Create a UI Server Plugin
Introduction
While using an external web server provides the maximum flexibility to generate dynamic content, the UI Server comes with a simple plugin system that allows applications to hook to the UI Server and generate dynamic content using the Ruby language. It's a good alternative for those developers who know Ruby and do not want to load another web server.
Hello Plugin!
In this example we will go through a simple plugin that hooks to the UI Server and outputs the current date and time.
- Create an empty application following these steps.
- Create a “uiserver” folder inside the application's assets folder.
- Create a “servlet.rb” file inside the “uiserver” folder.
At this point your directory tree should look like:
/server/WebRoot/apps -- Hello World ---- index.html ---- assets ------ icon.png ------ uiserver -------- servlet.rb
During startup, the UI Server will scan each application's folder for a assets/uiserver/servlet.rb file. If one is present, it will execute its content and link to it. Be careful that all plugins run within the same process, so a crash has the potential of bringing down the whole server (thus making Glassomium unresponsive).
Inside servlet.rb place the following code:
require './Servlets/ServletPlugin' require 'webrick' include WEBrick class ServletPlugin def get_servlet_handlers {"getDate" => DateServlet } end def initialize # Nothing to initialize here end end class DateServlet < WEBrick::HTTPServlet::AbstractServlet def initialize(server) super(server) end def do_GET(request, response) response.status = 200 response['Content-Type'] = "text/html" response.body = Time.new.inspect end end
The code is quite straightforward; every plugin must specify a ServletPlugin class, with a get_servlet_handlers method. This method must return a hash-map in the format:
{ mountPoint1 => ServletClass1, mountPoint2 => ServletClass2, ... }
Where the mountPoints are strings specifying the addresses where the servlets will be mounted. A servlet is just a class that takes care of handling a web request. In our example we are telling the UI Server to mount the DateServlet servlet at http://localhost:5555/apps/<APPNAME>/getDate.

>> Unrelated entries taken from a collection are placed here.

Organism: Colletotrichum sidae. Proteins placed by automatic annotation (unreviewed entries).

Member: lycopene beta-cyclase (EC 5.5.1.19); 15-cis-phytoene synthase (EC 2.5.1.32). Genes: C8034_v010784 (A0A4R8TK08)
  all-trans-lycopene = gamma-carotene [RHEA:32219]
  gamma-carotene = all-trans-beta-carotene [RHEA:32239]
  2 (2E,6E,10E)-geranylgeranyl diphosphate = 15-cis-phytoene + 2 diphosphate [RHEA:34475]

Pathway: beta-carotene biosynthesis (carotenoid biosynthesis) in Colletotrichum sidae.
Ralstonia solanacearum YC45
===========================

Carbohydrate-active enzymes of this genome, by CAZy family (locus or protein name [GenBank protein]).
Taxonomy ID: 305
Lineage: cellular organisms; Bacteria; Pseudomonadati; Pseudomonadota; Betaproteobacteria; Burkholderiales; Burkholderiaceae; Ralstonia; species complex; Ralstonia solanacearum
Glycoside Hydrolases (GH) in 42 proteins; GlycosylTransferases (GT) in 34 proteins; Polysaccharide Lyases (PL) in 2 proteins; Carbohydrate Esterases (CE) in 5 proteins; Carbohydrate-Binding Modules (CBM) in 12 proteins

GH3
  ACH51_11535 [AKZ26907.1]
  ACH51_13215 [AKZ27207.1]
GH5
  ACH51_17655 [AKZ28220.1]
GH13
  ACH51_18190 [AKZ28309.1]
  ACH51_17990 [AKZ28276.1]
GH15
  ACH51_09475 [AKZ26548.1]
GH18+CBM5
  ACH51_18290 [AKZ28324.1]
GH23
  ACH51_03670 [AKZ27908.1]
  ACH51_11080 [AKZ26823.1]
  ACH51_13515 [AKZ27258.1]
  ACH51_05945 [AKZ25942.1]
  ACH51_00445 [AKZ27856.1]
GH23+CBM50
  ACH51_09175 [AKZ26494.1]
GH24
  ACH51_12455 [AKZ27068.1]
  ACH51_01970 [AKZ25258.1]
  ACH51_12400 [AKZ27058.1]
GH28
  ACH51_21025 [AKZ28779.1]
  ACH51_07900 [AKZ26275.1]
  ACH51_21265 [AKZ28823.1]
GH31
  ACH51_11610 [AKZ26919.1]
GH32
  ACH51_23150 [AKZ29143.1]
GH37
  ACH51_18300 [AKZ28326.1]
GH73
  ACH51_18675 [AKZ28392.1]
GH77
  ACH51_17995 [AKZ28277.1]
GH102
  ACH51_03360 [AKZ25482.1]
GH103
  ACH51_12240 [AKZ27030.1]
  ACH51_23040 [AKZ29127.1]
GH104
  ACH51_08310 [AKZ26347.1]
GH166+CE21
  ACH51_02185 [AKZ27884.1]
GH186
  ACH51_18075 [AKZ28290.1]
  ACH51_18220 [AKZ28313.1]
  ACH51_03255 (MdoG) [AKZ25463.1]
GH191
  ACH51_12985 [AKZ27165.1]
GHnc
  ACH51_03195 [AKZ25452.1]
  ACH51_21225 [AKZ28816.1]
  ACH51_07660 [AKZ27968.1]
GHnc+GH13
  ACH51_18195 [AKZ29417.1]
GT2
  ACH51_13795 [AKZ27307.1]
  ACH51_14400 [AKZ27413.1]
  ACH51_13790 [AKZ27306.1]
  ACH51_18790 [AKZ28413.1]
  ACH51_03260 [AKZ25464.1]
  ACH51_18360 [AKZ28337.1]
  ACH51_15605 [AKZ27613.1]
  ACH51_14410 [AKZ27414.1]
  ACH51_00865 [AKZ27867.1]
  ACH51_13800 [AKZ27308.1]
  ACH51_09840 [AKZ26605.1]
GT4
  ACH51_12855 [AKZ27139.1]
  ACH51_21850 [AKZ28921.1]
  ACH51_21830 [AKZ28917.1]
  ACH51_06320 [AKZ26003.1]
GT5
  ACH51_18200 [AKZ28310.1]
GT9
  ACH51_20145 [AKZ28631.1]
  ACH51_14430 [AKZ27418.1]
  ACH51_14875 [AKZ27485.1]
GT19
  ACH51_10320 [AKZ26692.1]
GT20
  ACH51_20355 [AKZ28667.1]
  ACH51_22180 [AKZ28981.1]
GT28
  ACH51_03520 [AKZ25511.1]
GT30
  ACH51_14435 [AKZ27419.1]
GT32
  ACH51_18795 [AKZ28414.1]
GT51
  ACH51_02835 [AKZ25392.1]
  ACH51_03860 [AKZ25571.1]
GT83
  ACH51_09855 [AKZ26608.1]
  ACH51_22465 [AKZ29490.1]
GT104
  ACH51_11545 [AKZ26908.1]
GT119
  ACH51_03515 [AKZ25510.1]
  ACH51_00315 [AKZ24965.1]
GT121
  ACH51_13785 [AKZ27305.1]
GT122
  ACH51_14405 [AKZ28060.1]
PL3
  ACH51_03865 [AKZ25572.1]
PLnc
  ACH51_21845 [AKZ28920.1]
CE4
  ACH51_06140 [AKZ25972.1]
CE4+GH153
  ACH51_18355 [AKZ28336.1]
CE8
  ACH51_17675 [AKZ28223.1]
CE11
  ACH51_03555 [AKZ25518.1]
CBM32
  ACH51_18315 [AKZ28329.1]
CBM48+GH13
  ACH51_18185 [AKZ28308.1]
  ACH51_18000 [AKZ28278.1]
  ACH51_18005 [AKZ28279.1]
CBM50
  ACH51_11575 [AKZ26912.1]
  ACH51_00345 [AKZ24971.1]
  ACH51_10750 [AKZ26768.1]
  ACH51_08110 [AKZ26310.1]
  ACH51_14075 [AKZ27356.1]
CBM63
  ACH51_13450 [AKZ27247.1]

It's time for a quick test. Save all changes and (re)start the UI Server (and make sure to pass the –v verbose option).
~/glassomium/server# ruby main.rb --v
If you look at the initialization output you should see a line similar to:
... Found servlet plugin for <APPNAME> Mounted plugin at /apps/<APPNAME>/getDate ...
And if you open your web browser to http://localhost:5555/apps/<APPNAME>/getDate you should see:
2012-08-28 20:43:29 -0500
Of course the date and time will reflect the actual time. If you refresh the page the content will change. Congratulations! You just generated some dynamic content!